I feel like this could be universal.

If you want to hire an experienced, production and value adding _______ be prepared to pay.

It's like the phrase "You don't pay a plumber to bang on your pipes, you pay them to know where to bang." (yes, that's from Suits)

Anytime you choose cost over experience you end up paying more than you would in the first place by the end.

Obviously there's exceptions to that, but if you're going to be cheap on a component or person that you need you will definitely regret it later.


The plumber quote is likely ultimately based on this incident between Charles Steinmetz and Henry Ford:

http://www.smithsonianmag.com/history/charles-proteus-steinm...

One of my go-to stories when telling freelancers not to charge hourly :)


Thanks for the link. I thoroughly enjoyed that. I never thought about the character behind the name. heartwarming


You got the plumber quote before I could :)


I have met many people who call themselves a data scientists. it is very easy to call yourself a data scientist, and justify the label.

if the vocabulary of your community doesn't support your needs, then you need to modify your vocabulary. Swear words like 'data scientist', invite the idea of casting a wide net with a large set of poorly defined skills to arbitrarily select from.

I appreciate the communities' use of the term 'data engineer' to quarantine out some of these skills. For those writing a job description, or vetting candidates, these words really matter. when you muddy the soup, by expanding definitions, time gets wasted.


Is there a commonly accepted standard for qualifications of a data scientist, are they expected to be software engineers with PhDs in something statistical/data-oriented? I've heard mixed things and am interested in getting clarity on this - sometimes they have CS backgrounds, sometimes they have non-CS backgrounds, some are competent programmers, others can't write a line of code, etc.

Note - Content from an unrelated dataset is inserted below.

- ATP [cytosol] + Glycyl-L-glutamate [extracellular space] + Water [cytosol] => ADP [cytosol] + Glycyl-L-glutamate [cytosol] + proton [cytosol] + hydrogenphosphate [cytosol]. Glycyl-L-glutamate transport via ABC system, encoded by (ERR2230064.contigs.RAST.CDS.570 or ERR2230064.contigs.RAST.CDS.1414) or ERR2230064.contigs.RAST.CDS.1412 or (ERR2230064.contigs.RAST.CDS.571 or ERR2230064.contigs.RAST.CDS.1415) or (ERR2230064.contigs.RAST.CDS.1416 or ERR2230064.contigs.RAST.CDS.1604 or ERR2230064.contigs.RAST.CDS.1990 or ERR2230064.contigs.RAST.CDS.572). MetaNetX MNXR66729.
- Glycylleucine [extracellular space] + proton [extracellular space] => Glycylleucine [cytosol] + proton [cytosol]. Transport of Glycylleucine by the Apical Pept1 Amino Acid Transporters, encoded by (ERR2230064.contigs.RAST.CDS.570 or ERR2230064.contigs.RAST.CDS.1414) or ERR2230064.contigs.RAST.CDS.1412 or (ERR2230064.contigs.RAST.CDS.1415 or ERR2230064.contigs.RAST.CDS.571) or (ERR2230064.contigs.RAST.CDS.572 or ERR2230064.contigs.RAST.CDS.1990 or ERR2230064.contigs.RAST.CDS.1604 or ERR2230064.contigs.RAST.CDS.1416). MetaNetX MNXR100350.
- ATP [cytosol] + Glycyl-L-methionine [extracellular space] + Water [cytosol] => ADP [cytosol] + Glycyl-L-methionine [cytosol] + proton [cytosol] + hydrogenphosphate [cytosol]. Glycyl-L-methionine transport via ABC system, encoded by (ERR2230064.contigs.RAST.CDS.1414 or ERR2230064.contigs.RAST.CDS.570) or ERR2230064.contigs.RAST.CDS.1412 or (ERR2230064.contigs.RAST.CDS.1415 or ERR2230064.contigs.RAST.CDS.571) or (ERR2230064.contigs.RAST.CDS.1990 or ERR2230064.contigs.RAST.CDS.572 or ERR2230064.contigs.RAST.CDS.1416 or ERR2230064.contigs.RAST.CDS.1604). MetaNetX MNXR66730.
- ATP [cytosol] + Glycylphenylalanine [extracellular space] + Water [cytosol] => ADP [cytosol] + Glycylphenylalanine [cytosol] + proton [cytosol] + hydrogenphosphate [cytosol]. Glycyl-L-phenylalanine transport via ABC system, encoded by (ERR2230064.contigs.RAST.CDS.1414 or ERR2230064.contigs.RAST.CDS.570) or ERR2230064.contigs.RAST.CDS.1412 or (ERR2230064.contigs.RAST.CDS.1415 or ERR2230064.contigs.RAST.CDS.571) or (ERR2230064.contigs.RAST.CDS.1416 or ERR2230064.contigs.RAST.CDS.1604 or ERR2230064.contigs.RAST.CDS.1990 or ERR2230064.contigs.RAST.CDS.572). MetaNetX MNXR29610.
- ATP [cytosol] + Glycylproline [extracellular space] + Water [cytosol] => ADP [cytosol] + Glycylproline [cytosol] + proton [cytosol] + hydrogenphosphate [cytosol]. Glycyl-L-proline transport via ABC system, encoded by (ERR2230064.contigs.RAST.CDS.1414 or ERR2230064.contigs.RAST.CDS.570) or ERR2230064.contigs.RAST.CDS.1412 or (ERR2230064.contigs.RAST.CDS.1415 or ERR2230064.contigs.RAST.CDS.571) or (ERR2230064.contigs.RAST.CDS.572 or ERR2230064.contigs.RAST.CDS.1990 or ERR2230064.contigs.RAST.CDS.1604 or ERR2230064.contigs.RAST.CDS.1416). MetaNetX MNXR27780.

Nope is the short answer. But in general you're expected to have a grasp of the fundamentals of statistics, some software engineering, Python and/or R, knowledge of the various algorithmic approaches, and a host of traits which really make a data scientist: curiosity, persistence, determination, flexibility, adaptability, detail oriented, conscientious, really like a challenge, resourceful, good interpersonal skills, ability to convey the complex in simple terms... In many ways I think it's almost more about the traits than the training.

But yeah, where I've worked that's generally what we look for in candidates.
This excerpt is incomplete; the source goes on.